One subsystem of EMBL GEMs Rhodopseudomonas palustris JSC 3b, a genome-scale metabolic model of Rhodopseudomonas palustris JSC 3b: 122 reactions and 106 genes.
The model file names no subsystems; reactions are grouped by the subsystem or pathway that their identifiers have in BiGG, VMH, KEGG or MetaCyc.

reaction | equation | compartment | EC | gene rule | PMID
4-aminobenzoate synthase | 4-amino-4-deoxychorismate → 4-Aminobenzoate + H+ + Pyruvate | cytosol | 4.1.3.38 | WP_027276875.1 | -
Dihydropteroate synthase | 4-Aminobenzoate + 6-hydroxymethyl-dihydropterin pyrophosphate → Dihydropteroate + Diphosphate | cytosol | 2.5.1.15 | WP_027277886.1 | -
Dihydrofolate synthase | ATP + Dihydropteroate + L-Glutamate → ADP + 7,8-Dihydrofolate + H+ + Phosphate | cytosol | 6.3.2.17 | WP_027277886.1 or WP_027278934.1 | -
Dihydrofolate reductase | 7,8-Dihydrofolate + H+ + NADPH ⇌ NADP+ + 5,6,7,8-Tetrahydrofolate | cytosol | 1.5.1.3 | WP_027277689.1 | -
1-deoxy-D-xylulose 5-phosphate synthase | Glyceraldehyde 3-phosphate + H+ + Pyruvate → CO2 + 1-deoxy-D-xylulose 5-phosphate | cytosol | 2.2.1.7 | - | -
1-deoxy-D-xylulose reductoisomerase | 1-deoxy-D-xylulose 5-phosphate + H+ + NADPH → 2-C-methyl-D-erythritol 4-phosphate + NADP+ | cytosol | 1.1.1.267 | WP_027277441.1 | -
2-C-methyl-D-erythritol 4-phosphate cytidylyltransferase | 2-C-methyl-D-erythritol 4-phosphate + CTP + H+ → 4-(cytidine 5'-diphospho)-2-C-methyl-D-erythritol + Diphosphate | cytosol | 2.7.7.60 | - | -
4-(cytidine 5'-diphospho)-2-C-methyl-D-erythritol kinase | 4-(cytidine 5'-diphospho)-2-C-methyl-D-erythritol + ATP → 2-phospho-4-(cytidine 5'-diphospho)-2-C-methyl-D-erythritol + ADP + H+ | cytosol | 2.7.1.148 | WP_027278220.1 | -
2-C-methyl-D-erythritol 2,4-cyclodiphosphate synthase | 2-phospho-4-(cytidine 5'-diphospho)-2-C-methyl-D-erythritol → 2-C-methyl-D-erythritol 2,4-cyclodiphosphate + CMP | cytosol | 4.6.1.12 | WP_027277315.1 | -
2C-methyl-D-erythritol 2,4 cyclodiphosphate dehydratase | 2-C-methyl-D-erythritol 2,4-cyclodiphosphate + NADH → 1-hydroxy-2-methyl-2-(E)-butenyl 4-diphosphate + H2O + NAD+ | cytosol | - | WP_027277924.1 or WP_027278727.1 | -
1-hydroxy-2-methyl-2-(E)-butenyl 4-diphosphate reductase (dmpp) | H+ + 1-hydroxy-2-methyl-2-(E)-butenyl 4-diphosphate + NADH → Dimethylallyl diphosphate + H2O + NAD+ | cytosol | 1.17.1.2 | WP_027277912.1 or WP_027278942.1 | -
Dimethylallyltranstransferase | Dimethylallyl diphosphate + Isopentenyl diphosphate → Geranyl diphosphate + Diphosphate | cytosol | 2.5.1.1 | WP_027278219.1 or WP_027279530.1 or WP_037268320.1 | -
Geranyltranstransferase | Geranyl diphosphate + Isopentenyl diphosphate → Farnesyl diphosphate + Diphosphate | cytosol | 2.5.1.10 | WP_027278219.1 or WP_027279526.1 or WP_037268320.1 | -
Heme O synthase | Farnesyl diphosphate + H2O + Protoheme → Heme O + Diphosphate | cytosol | 2.5.1.- | WP_027279338.1 | -
Octaprenyl pyrophosphate synthase | Farnesyl diphosphate + 5 Isopentenyl diphosphate → All-trans-Octaprenyl diphosphate + 5 Diphosphate | cytosol | 2.5.1.90 | WP_027278219.1 | -
1,4-dihydroxy-2-naphthoate octaprenyltransferase | 1,4-Dihydroxy-2-naphthoate + All-trans-Octaprenyl diphosphate → 2-Demethylmenaquinone 8 + CO2 + H+ + Diphosphate | cytosol | - | - | -
S-adenosylmethione:2-demethylmenaquinone methyltransferase | 2-Demethylmenaquinone 8 + S-Adenosyl-L-methionine → S-Adenosyl-L-homocysteine + H+ + Menaquinone 8 | cytosol | - | WP_027278976.1 | -
L-aspartate oxidase | L-Aspartate + Menaquinone 8 → H+ + Iminoaspartate + Menaquinol 8 | cytosol | - | WP_027278206.1 | -
Quinolinate synthase | Dihydroxyacetone phosphate + Iminoaspartate → 2 H2O + Phosphate + Quinolinate | cytosol | 2.5.1.72 | WP_027278205.1 | -
Nicotinate-nucleotide diphosphorylase (carboxylating) | 2 H+ + 5-Phospho-alpha-D-ribose 1-diphosphate + Quinolinate → CO2 + Nicotinate D-ribonucleotide + Diphosphate | cytosol | 2.4.2.19 | WP_027278182.1 or WP_027278207.1 | -
Hydroxybenzoate octaprenyltransferase | 4-Hydroxybenzoate + All-trans-Octaprenyl diphosphate → 3-Octaprenyl-4-hydroxybenzoate + Diphosphate | cytosol | 2.5.1.39 | - | -
Octaprenyl-hydroxybenzoate decarboxylase | 3-Octaprenyl-4-hydroxybenzoate + H+ → 2-Octaprenylphenol + CO2 | cytosol | 4.1.1.98 | WP_027279343.1 or WP_027279344.1 or (WP_027279343.1 and WP_027279344.1) | -
2-Octaprenylphenol hydroxylase | 2-Octaprenylphenol + 0.5 O2 → 2-Octaprenyl-6-hydroxyphenol | cytosol | - | WP_027278975.1 | -
Undecaprenyl diphosphate synthase | Farnesyl diphosphate + 8 Isopentenyl diphosphate → 8 Diphosphate + Undecaprenyl diphosphate | cytosol | 2.5.1, 2.5.1.31, 2.5.1. | WP_027277167.1 or WP_027277443.1 | -
1-hydroxy-2-methyl-2-(E)-butenyl 4-diphosphate reductase (ipdp) | H+ + 1-hydroxy-2-methyl-2-(E)-butenyl 4-diphosphate + NADH → H2O + Isopentenyl diphosphate + NAD+ | cytosol | 1.17.1.2 | WP_027277912.1 or WP_027278942.1 | -
Pyridoxine 5'-phosphate synthase | 1-deoxy-D-xylulose 5-phosphate + NAD+ + O-Phospho-4-hydroxy-L-threonine → CO2 + H+ + 2 H2O + NADH + Pyridoxine 5'-phosphate + Phosphate | cytosol | - | WP_027276882.1 and WP_027277261.1 | -
Pyridoxine 5'-phosphate oxidase | O2 + Pyridoxine 5'-phosphate → Hydrogen peroxide + Pyridoxal 5'-phosphate | cytosol | 1.4.3.5 | WP_027279409.1 | -
D-alanine transaminase | D-Alanine + Pyridoxal 5'-phosphate → Pyridoxamine 5'-phosphate + Pyruvate | cytosol | - | WP_027277241.1 or WP_027278004.1 or WP_051402950.1 or (WP_027277241.1 and WP_051402950.1) | -
Hypothetical enyme | H2O + Pyridoxamine 5'-phosphate → Phosphate + Pyridoxamine | cytosol | 3.1.3.74 | - | -
Pyridoxamine 5'-phosphate oxidase | H2O + O2 + Pyridoxamine 5'-phosphate → Hydrogen peroxide + Ammonium + Pyridoxal 5'-phosphate | cytosol | 1.4.3.5 | WP_027279409.1 | -
Alanine transaminase | L-Alanine + Pyridoxal 5'-phosphate → Pyridoxamine 5'-phosphate + Pyruvate | cytosol | - | WP_027277241.1 or WP_027278004.1 or WP_051402950.1 or (WP_027277241.1 and WP_051402950.1) | -
Pyridoxal 5-phosphate phosphatase | H2O + Pyridoxal 5'-phosphate → Phosphate + Pyridoxal | cytosol | 3.1.3.74 | WP_027276673.1 | -
Pyridoxal kinase | ATP + Pyridoxal → ADP + H+ + Pyridoxal 5'-phosphate | cytosol | 2.7.1.35 | - | -
Thiazole phosphate synthesis | ATP + L-Cysteine + 1-deoxy-D-xylulose 5-phosphate + L-Tyrosine → 4-Methyl-5-(2-phosphoethyl)-thiazole + L-Alanine + AMP + CO2 + H+ + H2O + Diphosphate + 4-Hydroxy-benzyl alcohol | cytosol | - | WP_027277235.1 or WP_027277748.1 | -
Thiamine-phosphate diphosphorylase | 2-Methyl-4-amino-5-hydroxymethylpyrimidine diphosphate + 4-Methyl-5-(2-phosphoethyl)-thiazole + H+ → Diphosphate + Thiamin monophosphate | cytosol | 2.5.1.3 | WP_027277749.1 | -
Thiamine-phosphate kinase | ATP + Thiamin monophosphate → ADP + Thiamine diphosphate | cytosol | 2.7.4.16 | WP_027277235.1 | -
S-adenosylmethione:2-demthylmenaquinole methyltransferase (menaquinone 8) | 2-Demethylmenaquinol 8 + S-Adenosyl-L-methionine → S-Adenosyl-L-homocysteine + H+ + Menaquinol 8 | cytosol | 2.1.1.163 | WP_027278113.1 or WP_027278379.1 or WP_027278976.1 | -
4-amino-2-methyl-5-phosphomethylpyrimidine synthetase | 5-amino-1-(5-phospho-D-ribosyl)imidazole + H2O → 4-Amino-2-methyl-5-phosphomethylpyrimidine + 2 Formate + 4 H+ | cytosol | - | WP_027277750.1 | -
Phosphomethylpyrimidine kinase | 4-Amino-2-methyl-5-phosphomethylpyrimidine + ATP → 2-Methyl-4-amino-5-hydroxymethylpyrimidine diphosphate + ADP | cytosol | 2.7.4.7 | WP_027278114.1 | -
2-Methyl-4-amino-5-hydroxymethylpyrimidine diphosphatase | 2-Methyl-4-amino-5-hydroxymethylpyrimidine diphosphate + H2O → 4-Amino-2-methyl-5-phosphomethylpyrimidine + H+ + Phosphate | cytosol | - | WP_027276673.1 | -
4-amino-2-methyl-5-phosphomethylpyrimidine synthetase | 5-amino-1-(5-phospho-D-ribosyl)imidazole + H2O + NAD+ → 4-Amino-2-methyl-5-phosphomethylpyrimidine + 2 Formate + 3 H+ + NADH | cytosol | - | WP_027277750.1 | -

* _TASK DETAILS_: Check every line of the data and give the number of them that hold the string "Iminoaspartate", with no other words.

* _WRITTEN SOLUTION_: 2